◆ ASSIGNMENT:
How many lines of the records below contain the word "ribose"? Answer with the number alone.
#####
[Further reactions]
N-Acetyl-L-citrulline => L-Citrulline. N-Acetyl-L-citrulline + H2O <=> Acetate + L-Citrulline (R09107, EC 3.5.1.16). Catalysed by acetylornithine deacetylase: argE.
L-Threonine => 2-Oxobutanoate. L-Threonine <=> 2-Oxobutanoate + Ammonia (R00996, EC 4.3.1.19). Catalysed by threonine dehydratase: tdcB (STMDT2_31361), ilvA (STMDT2_37761).
O-Phospho-L-homoserine => L-Threonine. O-Phospho-L-homoserine + H2O <=> L-Threonine + Orthophosphate (R01466, EC 4.2.3.1). Catalysed by threonine synthase: thrC (STMDT2_00041).
Prephenate => L-Arogenate. Oxaloacetate + L-Arogenate <=> L-Aspartate + Prephenate (R01731, EC 2.6.1.57). Catalysed by aromatic-amino-acid transaminase: tyrB.
L-Arogenate => L-Phenylalanine. L-Arogenate <=> L-Phenylalanine + H2O + CO2 (R00691, EC 4.2.1.51). Catalysed by chorismate mutase / prephenate dehydratase: pheA.
D-Ribose 5-phosphate => 5-Phospho-alpha-D-ribose 1-diphosphate. ATP + D-Ribose 5-phosphate <=> AMP + 5-Phospho-alpha-D-ribose 1-diphosphate (R01049, EC 2.7.6.1). Catalysed by ribose-phosphate pyrophosphokinase: prs (STMDT2_17001).
3-Methyl-2-oxobutanoic acid => alpha-Isopropylmalate. alpha-Isopropylmalate + CoA <=> Acetyl-CoA + 3-Methyl-2-oxobutanoic acid + H2O (R01213, EC 2.3.3.13). Catalysed by 2-isopropylmalate synthase: leuA (STMDT2_01151).
alpha-Isopropylmalate => (2R,3S)-3-Isopropylmalate. (2R,3S)-3-Isopropylmalate <=> alpha-Isopropylmalate (R10170, EC 4.2.1.33). Catalysed by 3-isopropylmalate/(R)-2-methylmalate dehydratase large subunit: leuC, leuC2; 3-isopropylmalate/(R)-2-methylmalate dehydratase small subunit: leuD, leuD2.
(2R,3S)-3-Isopropylmalate => 4-Methyl-2-oxopentanoate. (2R,3S)-3-Isopropylmalate + NAD+ <=> 4-Methyl-2-oxopentanoate + CO2 + NADH + H+ (R10052, EC 1.1.1.85). Catalysed by 3-isopropylmalate dehydrogenase: leuB.
L-Aspartate <=> Oxaloacetate. L-Aspartate + 2-Oxoglutarate <=> Oxaloacetate + L-Glutamate (R00355, EC 2.6.1.1). Catalysed by aspartate aminotransferase: aspC.
L-Aspartate => L-Asparagine. ATP + L-Aspartate + Ammonia <=> AMP + Diphosphate + L-Asparagine (R00483, EC 6.3.1.1). Catalysed by aspartate--ammonia ligase: asnA (STMDT2_37571).
L-Aspartate => L-Asparagine. ATP + L-Aspartate + L-Glutamine + H2O <=> AMP + Diphosphate + L-Asparagine + L-Glutamate (R00578, EC 6.3.5.4). Catalysed by asparagine synthase (glutamine-hydrolysing): asnB (STMDT2_06641).
L-Glutamate => L-Glutamine. ATP + L-Glutamate + Ammonia <=> ADP + Orthophosphate + L-Glutamine (R00253, EC 6.3.1.2). Catalysed by glutamine synthetase: glnA (STMDT2_38681).
L-Glutamine => L-Glutamate. 2 L-Glutamate + NADP+ <=> L-Glutamine + 2-Oxoglutarate + NADPH + H+ (R00114, EC 1.4.1.13). Catalysed by glutamate synthase (NADPH) large chain: gltB (STMDT2_32221); glutamate synthase (NADPH) small chain: gltD (STMDT2_32231).
Glycine <=> L-Serine. 5,10-Methylenetetrahydrofolate + Glycine + H2O <=> Tetrahydrofolate + L-Serine (R00945, EC 2.1.2.1). Catalysed by glycine hydroxymethyltransferase: glyA (STMDT2_25161).
L-Serine => Pyruvate. L-Serine <=> Pyruvate + Ammonia (R00220, EC 4.3.1.17, 4.3.1.19). Catalysed by L-serine dehydratase: sdaA (STMDT2_17471), sdaC (STMDT2_21731), sdaB (STMDT2_28721), tdcG (STMDT2_31321); threonine dehydratase: tdcB, ilvA.
2-Oxoglutarate <=> L-Glutamate. L-Alanine + 2-Oxoglutarate <=> Pyruvate + L-Glutamate (R00258, EC 2.6.1.2). Catalysed by alanine-synthesizing transaminase: STMDT2_23001.
(S)-1-Pyrroline-5-carboxylate => L-Proline. L-Proline + NAD+ <=> (S)-1-Pyrroline-5-carboxylate + NADH + H+ (R01248, EC 1.5.1.2). Catalysed by pyrroline-5-carboxylate reductase: proC.
O-Phospho-L-serine => L-Cysteine. O-Phospho-L-serine + Hydrogen sulfide <=> L-Cysteine + Orthophosphate (R07274, EC 2.5.1.47). Catalysed by cysteine synthase: cysK.
O-Acetyl-L-serine => S-Sulfo-L-cysteine. O-Acetyl-L-serine + Thiosulfate <=> S-Sulfo-L-cysteine + Acetate (R03132, EC 2.5.1.144). Catalysed by S-sulfo-L-cysteine synthase (O-acetyl-L-serine-dependent): cysM (STMDT2_24031).
L-Histidinol => L-Histidine. L-Histidinol + 2 NAD+ + H2O <=> L-Histidine + 2 NADH + 2 H+ (R01158, EC 1.1.1.23). Catalysed by histidinol dehydrogenase: hisD.
L-Leucine <=> 4-Methyl-2-oxopentanoate. L-Leucine + 2-Oxoglutarate <=> 4-Methyl-2-oxopentanoate + L-Glutamate (R01090, EC 2.6.1.42). Catalysed by branched-chain amino acid aminotransferase: ilvE.

[Modules complete in this genome]
Valine/isoleucine biosynthesis, pyruvate => valine / 2-oxobutanoate => isoleucine (M00019)
Serine biosynthesis, glycerate-3P => serine (M00020)
Cysteine biosynthesis, serine => cysteine (M00021)
Shikimate pathway, phosphoenolpyruvate + erythrose-4P => chorismate (M00022)
Tryptophan biosynthesis, chorismate => tryptophan (M00023)
Phenylalanine biosynthesis, chorismate => phenylpyruvate => phenylalanine (M00024)
Tyrosine biosynthesis, chorismate => HPP => tyrosine (M00025)
Histidine biosynthesis, PRPP => histidine (M00026)
Ornithine biosynthesis, glutamate => ornithine (M00028)
Formaldehyde assimilation, ribulose monophosphate pathway (M00345)
Citrate cycle, first carbon oxidation, oxaloacetate => 2-oxoglutarate (M00010)
Glycolysis, core module involving three-carbon compounds (M00002)
PRPP biosynthesis, ribose-5P => PRPP (M00005)
Pentose phosphate pathway, non-oxidative phase, fructose-6P => ribose-5P (M00007)
Proline biosynthesis, glutamate => proline (M00015)
Lysine biosynthesis, succinyl-DAP pathway, aspartate => lysine (M00016)
Methionine biosynthesis, aspartate => homoserine => methionine (M00017)
Threonine biosynthesis, aspartate => homoserine => threonine (M00018)
Isoleucine biosynthesis, threonine => 2-oxobutanoate => isoleucine (M00570)
Pentose phosphate pathway, archaea, fructose-6P => ribose-5P (M00580)
Leucine biosynthesis, 2-oxoisovalerate => 2-oxoisocaproate (M00432)
Arginine biosynthesis, ornithine => arginine (M00844)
#####
◆ WRITTEN RESPONSE:
4